Les avantages d’une base de données centrale sont évidents, avec pour conséquence directe une efficacité bien plus grande et un gain de temps pour les tribunaux, les parquets, les avocats, les prévenus et les parties civiles. La consommation de papier est également fortement réduite. Et les magistrats disposent de plus d’informations sur lesquelles fonder leurs décisions. La base de données permet également à la société de surveiller comment et selon quelle motivation le pouvoir judiciaire prend des décisions. Dans la lignée de ce raisonnement, la base de données centrale permettra également des analyses de données. Il sera, par exemple, possible de vérifier statistiquement comment les juges interprètent et appliquent certaines lois. Cette approche axée sur les données est utile pour le gouvernement ou le parlement afin d’adapter plus précisément la politique en matière de justice aux évolutions sociales. Entre-temps, le gouvernement a également donné son accord à la publication d’un marché public qui permettra le développement d’un logiciel pour la base de données et la pseudonymisation des jugements et arrêts. 

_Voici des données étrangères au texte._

abdominal musculature
Danio rerio, ZFIN single-gene phenotypes, by affected structure or process

Trunk musculature that is located in ventral wall of abdomen.

Identifier: ZFA:0001327
Parent terms: is a trunk musculature
Aspect: zebrafish anatomy

Genes whose perturbation gives this phenotype (1):
- tbx4 (T-box transcription factor 4): (absent) WT + CRISPR1-tbx4 ZDB-PUB-161216-11
# RNA methyltransferase activity

Organism: Rattus norvegicus
Source: Gene Ontology annotations
Aspect: molecular function
Evidence codes: IBA biological aspect of ancestor; IEA electronic annotation; ISO sequence orthology; ISS sequence or structural similarity

Catalysis of the transfer of a methyl group from a donor to a nucleoside residue in an RNA molecule.

Genes annotated directly (8):
- Bcdin3d (BCDIN3 domain containing RNA methyltransferase): enables, ISS; IBA; IEA; ISO
- Henmt1 (HEN methyltransferase 1): enables, IEA; ISS; IBA; ISO
- Mepce (methylphosphate capping enzyme): enables, IBA; IEA; ISO
- Mettl3 (methyltransferase 3, N6-adenosine-methyltransferase complex catalytic subunit): enables, IEA; ISO
- Mettl4 (methyltransferase 4, N6-adenosine): enables, ISO
- Nsun4 (NOP2/Sun RNA methyltransferase 4): enables, IEA; ISO
- Spout1 (SPOUT domain containing methyltransferase 1): enables, ISO
- Tmt1a (thiol methyltransferase 1A): enables, ISO

Genes annotated directly: enables, IEA (13):
Nsun3 Cmtr1 Trmt2a Mrm3 Thumpd3 Nsun6 Nsun5 Cmtr2 Tarbp1 Nsun2 Thumpd2 Nop2 Mrm1

Further genes annotated to more specific terms (42):
Dimt1, Emg1, Trmt1l, Trmt10a, Alkbh8, Trmt11, Fbll1, Pcif1, Fbl, Lcmt2, Tfb1m, Mettl15, Hpd, Trmt10b, Tgs1, Trmt1, Trmo, Bud23, Tyw2, Trmt13, Trmt61a, Mettl16, Trmt44, Mrm2, Ftsj1,
Tfb2m, Tyw3, Rnmt, Mettl8, Ftsj3, Mettl5, Mettl6, Trmt9b, Trmt5, Zcchc4, Rrp8, Trmt10c, Mettl1, Alg9, Mettl2a, Mettl14, Trdmt1

Identifier: GO:0008173
Parent terms: is a methyltransferase activity; is a catalytic activity, acting on RNA
Child terms with annotated genes: methyltransferase cap1 activity (2); mRNA methyltransferase activity (12); tRNA methyltransferase activity (29); rRNA methyltransferase activity (22); RNA 2'-O-methyltransferase activity (8); RNA cap trimethylguanosine synthase activity (1); snRNA methyltransferase activity (3); methyltransferase cap2 activity (1); RNA 5'-gamma-phosphate methyltransferase activity (1)
# body elongation variant

Organism: Caenorhabditis elegans
Source: WormBase phenotype annotations

Any variation in the elongation of embryonic epidermal cells compared to control. In C. elegans, this elongation occurs along an anterior-posterior axis, which is required to transform the bean-shaped embryo into the elongated shape of the worm.

Genes whose perturbation gives this phenotype (27):
- 21ur-12336 (ncRNA): (allele) WBPaper00032244
- 21ur-14503 (ncRNA): (allele) WBPaper00032244
- 21ur-2256 (ncRNA): (allele) WBPaper00032244
- 21ur-2705 (ncRNA): (allele) WBPaper00032244
- 21ur-6217 (ncRNA): (allele) WBPaper00032244
- 21ur-6759 (ncRNA): (allele) WBPaper00032244
- 21ur-7052 (ncRNA): (allele) WBPaper00032244
- 21ur-9109 (ncRNA): (allele) WBPaper00032244
- dlg-1 (Disks large homolog 1): (RNAi) WBPaper00004961; (RNAi) WBPaper00004983
- eps-8 (SAM domain-containing protein;SH3 domain-containing protein): (allele) WBPaper00032244
- F10C1.15 (ncRNA): (allele) WBPaper00035491
- F12F6.20 (ncRNA): (allele) WBPaper00031153
- ifb-1 (Intermediate filament protein ifb-1): (allele) WBPaper00035491
- let-413 (PDZ domain-containing protein;Protein Scribble homolog let-413): (RNAi) WBPaper00004214
- let-502 (Rho-associated protein kinase let-502): (allele) WBPaper00004448
- let-805 (Fibronectin type-III domain-containing protein;SHOCT domain-containing protein): (RNAi) WBPaper00003643
- neg-1 (Negative Effect on Gut development): (RNAi) WBPaper00046691
- nhr-40 (Nuclear hormone receptor family member nhr-40): (RNAi) WBPaper00028428
- nhr-60 (Nuclear hormone receptor family member nhr-60): (RNAi) WBPaper00030774
- pyr-1 (Glutamine-dependent carbamoyl-phosphate synthase): (allele) WBPaper00031153
- rib-1 (Exostosin-1 homolog): (allele) WBPaper00029050; (allele) WBPaper00031153
- rib-2 (Exostosin-like-3 homolog): (allele) WBPaper00029050
- smo-1 (Small ubiquitin-related modifier): (RNAi) WBPaper00035491
- spon-1 (Spondin-1): (allele) WBPaper00032007
- tni-1 (Troponin I 1): (RNAi) WBPaper00025009
- Y57G11C.t1 (tRNA-His): (allele) WBPaper00032244
- zoo-1 (Tight junction protein ZO-1): (RNAi) WBPaper00032115

Further genes annotated to more specific terms (29):
ceh-13, hmr-1, his-44, hum-7, mom-2, pha-4, sma-1, cdl-1, his-43, glp-1, mlc-4, his-56, pad-1, his-12, his-13, his-42, nhr-25, daf-2, his-15, his-25, his-9, his-64, his-46, evl-20, hmp-2,
his-16, linc-109, his-11, ulp-2

Identifier: WBPhenotype:0001478
Parent terms: is a embryonic development variant
Child terms with annotated genes: body elongation defective (30)
MP:0000301 decreased atrioventricular cushion size
Mus musculus, Enrichr library MGI Mammalian Phenotype 2017

Set type: genes associated with a phenotype

Genes (10):
Pdpn, Cited2, Adam19, Vcan, Erbb4, Snai2, Tbx2, Nfatc1, Ece1, Epha3
regulation of neuron projection development (GO:0010975)
Danio rerio, FishEnrichr library GO Biological Process 2018

Set type: genes annotated to a Gene Ontology biological process

Genes (28):
ngfra, ndel1b, adcyap1a, twf2, adcyap1b, twf1b, ssh1b, cdkl5, rufy3, cdh2, twf2b, ndel1a, camk1b, ssh2a, rtn4ip1, tenm3, pak1, ssh1a, ephb3a, ogg1, scarf1, tenm4, ngfrb, bicdl1, camk1a,
si:ch211-203d1, inpp5jb, ssh2b
Organism: Homo sapiens
Source: ChEA3 tissue library, prostate
Content: genes co-expressed with the factor in samples of this tissue

Co-expressed genes (300):
RP11-386I23.1, TMEM213, CHRM5, LRRC74B, CD3G, KCNA7, TTC34, SLC1A6, CFAP97D1, IL12RB1, IZUMO1, TMEM78, RP5-1000K24.2, SLC52A1, SLC24A4, RP11-44F14.1, CTCFL, RPH3A, RP11-454F8.2, AC010886.2, MEFV, YWHAQP5, CCDC30, IZUMO2, ATCAY,
CSF2RA, MORN3, MYO15A, TMEM266, TNIP3, CFAP221, AC008914.1, TCEANC2, MRPS17P1, LRRD1, EFCAB6, EFCAB5, UPB1, IDO2, OLA1P3, HNRNPA1P68, RHD, ZNF101, ZC3H12D, TRIM73, CACNG8, RP11-111M22.2, CTC-281F24.3, C12orf60, AL365202.1,
USHBP1, RP11-229P13.2, PDE6A, RP11-730A19.5, DELEC1, ZNF225, NIBAN3, ASPA, FBXW12, AP4S1, ZBTB8B, AJAP1, AP3B2, FADS6, OPRD1, NANOG, ZFP42, SAG, CROCCP3, SLC7A14, RGR, PRSS40A, GIPR, IARS2P1, ZNF200,
FOXL2NB, HCAR1, AC010287.1, DRC8, CRX, TM2D1, TMC2, NUGGC, PRDM7, IGFL4, ZNF843, CPT1C, NANOGP1, ASB4, RP11-2I17.1, PRORY, C5AR2, DDX50P1, HYKK, LRMDA, SHC4, KLHL6, SZT2, NOS1, NPAP1,
CYP4A22, TUT4, FLJ42102, CTB-159G17.3, HMGB3P9, RP5-1063M23.3, TIPE3, SEC14L5, KIF6, ACSBG1, ALG14, EVI5, ZNF670-ZNF695, BCL2L14, CFAP74, SCRG1, TNFRSF9, KIAA2012, OPRM1, KLF8, CYB5R5, ZBP1, MAP3K15, MAS1, CTD-2311M21.2,
SPATA6L, CNGB1, ADH4, DRAXIN, NECTIN4-AS1, ANXA13, ZNF321P, NR5A2, TCF23, AC000367.1, ZNF568, ASB18, SLFN12L, GALR1, RPL21P135, SPATA17, FGGY, RP11-624J6.2, ZNF347, OR7D2, SLC4A8, PANO1, AC007326.1, OTUD3, ZNF850,
ZNF713, GPR137C, RP11-484L7.2, RASGRP4, CCL28, VWA5B1, ODF2L, ZBTB8A, XKR4, SLC14A2, RNF125, FBXO42, MYOM3, CA5A, IGHVII-20-3, RP11-74M13.4, CD209, AGO3, BNIP3P37, AK9, PGBD4, ZNF835, AC156455.2, SANBR, AP002962.1,
SLC2A3P2, TTC16, CTD-2554C21.2, TMPRSS11B, P2RX5-TAX1BP3, RP11-275F13.3, ANGPTL7, AC005086.2, ZNF208, CLEC4E, RP11-201O14.1, ARL11, RP11-307A17.2, ITK, RP11-455G16.1, FBXO48, POU5F2, KIR3DX1, TMEM116, SFXN5, NMNAT1, GABPB2, RPS6P20, RAD51D, RP4-633I8.3,
GPR83, POC1B, IGSF5, ZNF826P, DNAI4, RP5-961K14.2, TMEM236, ZNF660, TEX35, STRC, RP11-201O14.2, PHACTR4, ACBD7, PCDHGA8, ANKS4B, RIPPLY3, AC004824.1, AC004824.2, POLN, TRMT9B, HINFP, AICDA, STPG1, USP33, PGAM1P5,
FPGT-TNNI3K, RGMA, FAM106A, DRC3, ZNF527, CCDC157, OTUD6A, RPS15AP6, TSLIG3C, CELA2A, INPP5B, S100PBP, SHANK1, PPP5D1P, MORN1, NOS2P3, C8orf34, SLC5A9, RPL5P4, GADL1, ABCB5, FBXO24, SCN3B, CTD-2542C24.2, TLCD3B,
UNC13C, ZNF250, GLIPR1L2, MKNK1, PATE4, CASP10, GSDMA, SPN, SPATA31C1, RNPC3, ABHD12B, GNRHR2, CPLX4, AL023806.1, CIMIP5, IYD, EPS15P1, GYG2P1, ZNF555, AC016712.1, ZNF611, CHST6, CYP27C1, PCDHA4, WDR31,
ACP7, C12orf76, L1TD1, TMEM105, SHE, SYT15, METTL21EP, RP1-134O19.3, EYS, ESRRG, ZNF382, CHP2, ZNF429, SULT1C5P, ZNF383, GPALPP1, GDAP2, RP11-58E21.1, RP5-994D16.11, NBPF3, C2orf92, MAN1C1, EIF2S2P5, ZNF439, MASP2

Transcription factor: LIN28A (lin-28 RNA binding posttranscriptional regulator A)
PPM1F, ENSG00000215464, CRYBB2, ENSG00000231933, EIF3D, MIR6820, AL022318.1, MOV10L1, LMCD1, AC034187.1, AC022007.1, VGLL4, MKRN2OS, RFTN1, UBE2E1, THRB, ENSG00000228791, CTNNB1, ENSG00000271192, FYCO1, ENSG00000288717, DHX30, AC134772.1, ENSG00000228350, WDR6,
ENSG00000207922, MANF, ENSG00000288988, ABHD14B, ABHD14A-ACY1, ABHD14A, ENSG00000272762, ENSG00000173366, PPM1M, TWF2, MAGI1-IT1, MAGI1, FOXP1, LOC105377155, PPP4R2, RIOX2, COL8A1, EFCAB12, PCCB, SERP1, SELENOT, IQCJ-SCHIP1, PDCD10, SERPINI1, ENSG00000206120,
SEC62, FHL1P1, ANAPC15P2, CCDC39-AS1, CCDC39, AC084211.1, ATP11B, ENSG00000240063, VPS8, EHHADH, MIR5588, NMRAL2P, FLJ42393, MB21D2, ENSG00000271483, LINC01972, LINC01968, PPP1R2, AC069213.1, DLG1, DLG1-AS1, ENSG00000289983, JAKMIP1-DT, MRFAP1L2, LINC02482,
TAPT1, TAPT1-AS1, ENSG00000283219, RBPJ, SMIM14, SMIM14-DT, SPMAP2L, PPBPP1, SNCA, SNCA-AS1, LAMTOR3, SNHG8, SNORA24, USP53, ENSG00000178636, NDUFC1, NAA15, OTUD4, EDNRA, LRBA, ENSG00000250350, GUCY1A1, PALLD, WWC2, WWC2-AS2,
FAM149A, ENSG00000248925, PDCD6, PDCD6-AHRR, CEP72, OTULIN, OTULIN-DT, RETREG1-AS1, RAI14, ENSG00000224993, PDE4D, ADAMTS6, TNPO1, ARHGEF28, ANKRD31, LYSMD3, CCDC112, COMMD10, ENSG00000271918, SNX2, FBN2, ISOC1, ENSG00000249421, DDX46, NME5,
CTNNA1, CTNNA1-AS1, IGIP, NR3C1, DPYSL3, ENSG00000253630, CLINT1, ENSG00000254328, LINC01411, CEP192P1, AC139493.2, AC138956.2, PROP1, PHYKPL, MAPK9-DT, LINC01962, DUSP22, GMDS, GMDS-DT, ENSG00000270504, ERVFRD-1, RNF182, JARID2, JARID2-AS1, CDKAL1,
H2BC12, POM121L2, ZSCAN16, ENSG00000251608, TRIM10, DHX16, MDGA1, DLK2, NFKBIE, CLIC5, FBXO9, LOC128031835, LRRC1, DST, ENSG00000231441, SIM1, TBC1D32, AHI1, AHI1-DT, HEBP2, ENSG00000215878, ENSG00000229017, SERAC1, GTF2H5, WTAP,
GET4, ENSG00000235944, ENSG00000291099, ITGB8, ITGB8-AS1, SP4, MIR148A, ENSG00000288962, SKAP2, HOTAIRM1, ENSG00000274396, ENSG00000274864, ENSG00000276771, ENSG00000277694, STK17A, OGDH, H2AZ2, SNORA5B, SNORA5C, SNORA5A, VOPP1, AUTS2, STX1A, AKAP9, LRRD1,
AC007566.1, BET1, LMTK2, BAIAP2L1, TMEM130, ARPC1A, ENSG00000284292, LOC105375421, ZNF3, AC073842.1, SH2B2, ORAI2, DNAJC2, PSMC2, LRRN3, CADPS2, UBE2H, CEP41, EZH2, ATP6V0E2, ATP6V0E2-AS1, PAXIP1, PAXIP1-DT, MNX1-AS2, DNAJB6,
AC100810.3, ERI1, PPP1R3B, ENSG00000248538, PSD3, FGF17, ENSG00000287185, FBXO16, MIR4288, INTS9, HMBOX1, SARAF, AC044849.1, WRN, PURG, TTI2, SNORD13, PLPBP, ASH2L, ASNSP1, UBE2V2, SULF1, ZFAND1, E2F5, AC011773.1,
ENSG00000260493, OSGIN2, SLC26A7, TRIQK, NDUFAF6, MATN2, ZNF706, MAL2, COL14A1, AC016405.2, CYP11B1, CYP11B2, AF235103.3, KDM4C, ZDHHC21, TZMP1, TOPORS, ENSG00000288684, SUGT1P1, NFIL3, NINJ1, NR4A3, ZNF483, KIAA1958, ENSG00000230185,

Vincent Van Quickenborne, vice-Premier ministre et ministre de la Justice : « Il s’agit ici d’une étape cruciale dans la numérisation de la justice. Rendre la justice plus rapide implique aussi que les décisions doivent être mises à la disposition du public de manière simple et transparente. Ensemble avec les professionnels chargés d’expliquer les décisions de justice, nous assurons la publicité des décisions telle que prévue par la constitution. »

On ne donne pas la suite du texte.